These are the first words I’ve typed since early August. Sure, there have been emails and the occasional rogue tweet but nothing substantial. Certainly, nothing creative. Work on my short story about Claudette Duchamp has ground to a halt. The outline for the third Winter novel remains only a few lonely sentences. Screenplays exist as idle notions. I don’t feel like a writer, and haven’t for a while.
My usual gripe for not writing is lack of free time. What with my day job, relationship, various social and family commitments, finding a spare one or two hours daily is pretty difficult. The thing is the time does exist, I’m just not utilising it.
Why, you ask?
It’s to do with a wedding. My wedding to be precise. I’m getting married in November and while I couldn’t be more excited, I’m finding it difficult to concentrate on anything else. Apparently there is a lot to organise when it comes to a wedding and when you’re not busy organising it’s amazing how much mental real estate looming nuptials can occupy.

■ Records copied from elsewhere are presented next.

inhibitory extracellular ligand-gated monoatomic ion channel activity (GO:0005237)
Homo sapiens, miEAA, GO Annotations indirect mature

microRNAs (84):
- hsa-let-7a-3p
- hsa-let-7b-3p
- hsa-let-7f-1-3p
- hsa-let-7f-2-3p
- hsa-miR-1185-1-3p
- hsa-miR-1185-2-3p
- hsa-miR-1236-3p
- hsa-miR-1238-3p
- hsa-miR-126-5p
- hsa-miR-1266-5p
- hsa-miR-136-3p
- hsa-miR-136-5p
- hsa-miR-141-5p
- hsa-miR-1470
- hsa-miR-190a-3p
- hsa-miR-205-3p
- hsa-miR-211-3p
- hsa-miR-222-5p
- hsa-miR-26a-1-3p
- hsa-miR-26a-2-3p
- hsa-miR-26b-5p
- hsa-miR-297
- hsa-miR-3065-5p
- hsa-miR-30a-3p
- hsa-miR-30d-3p
- hsa-miR-30e-3p
- hsa-miR-3120-5p
- hsa-miR-335-5p
- hsa-miR-34c-5p
- hsa-miR-3529-3p
- hsa-miR-3679-3p
- hsa-miR-374a-5p
- hsa-miR-374b-5p
- hsa-miR-3924
- hsa-miR-4264
- hsa-miR-4270
- hsa-miR-4441
- hsa-miR-4469
- hsa-miR-4503
- hsa-miR-4518
- hsa-miR-4528
- hsa-miR-4639-3p
- hsa-miR-4667-3p
- hsa-miR-4691-5p
- hsa-miR-4743-3p
- hsa-miR-4768-5p
- hsa-miR-4778-3p
- hsa-miR-4778-5p
- hsa-miR-4789-5p
- hsa-miR-4795-3p
- hsa-miR-4797-3p
- hsa-miR-500a-5p
- hsa-miR-5011-5p
- hsa-miR-545-5p
- hsa-miR-548aa
- hsa-miR-548ap-3p
- hsa-miR-548t-3p
- hsa-miR-5580-3p
- hsa-miR-5584-5p
- hsa-miR-567
- hsa-miR-5692a
- hsa-miR-627-3p
- hsa-miR-6511a-3p
- hsa-miR-6511b-3p
- hsa-miR-6515-3p
- hsa-miR-654-3p
- hsa-miR-670-3p
- hsa-miR-6731-3p
- hsa-miR-6749-3p
- hsa-miR-6754-5p
- hsa-miR-6758-3p
- hsa-miR-6777-3p
- hsa-miR-6792-3p
- hsa-miR-6792-5p
- hsa-miR-6809-3p
- hsa-miR-6817-3p
- hsa-miR-6833-3p
- hsa-miR-6849-3p
- hsa-miR-6873-3p
- hsa-miR-6888-3p
- hsa-miR-7110-3p
- hsa-miR-7159-3p
- hsa-miR-98-3p
- hsa-miR-98-5p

From the moment I wake up in the morning, till I close my tired eyes at night, I’m thinking about the wedding. I’m doing very strange things like obsessing over bomboneires, worrying about my groomsmen’s vests, seriously looking into pagan weather ceremonies to guarantee sunshine (anybody got a spare chicken they’re not partial too?). So when I have spare time, I really don’t because the time never feels like it’s mine to do with as I like. The wedding greedily gobbles all my attention like a fat man at a buffet.
It’s particularly frustrating because I’m so close to finishing the Claudette short story. It’s a good one too. Scary and dark but also sad. I’ve adapted my writing style to suit Claudette’s voice which as you can imagine is considerably different to Winter’s. A little more sophisticated and tad more psychotic. The story has also allowed me to explore The Dead Lands mythos further which is always fun.
I’ve run into a problem though. The longer I spend away from the story, the harder it is to return to it. Kind of like that fond relative you know you should call but keep putting off for one reason or another until it seems almost easier not to call them. If only I could find a way to compartmentalise – section off times in the day to think about the wedding, freeing up other time to write – then I’d be okay.
Alas, this particular trick is one I’ve never mastered. I’m not a multi-tasker. Just ask my fiancée. She’s learnt from experience that I’m only capable of performing one job at a time. Any more than that and we encounter the law of diminishing returns. Give me one job and I’ll do it well. Two jobs and I’ll do them both poorly. Three jobs? Forget about it! If you asked me to pack the dishwasher and make a coffee you’d probably end up with a detergent flavoured latté. Such is my lot in life.
Knowing this, I should probably put off finishing Claudette’s story until after the wedding. And I would, except for this nagging guilt which plagues me. Any writers out there can hopefully empathise. When I’m not writing I feel like I should be. Especially, when I’ve got a story on the boil. Especially, when I’m writing about such a forceful character. Wedding or no wedding, Claudette wants me to finish the story soon and I think I’d be a fool to cross her. Woe to those that do.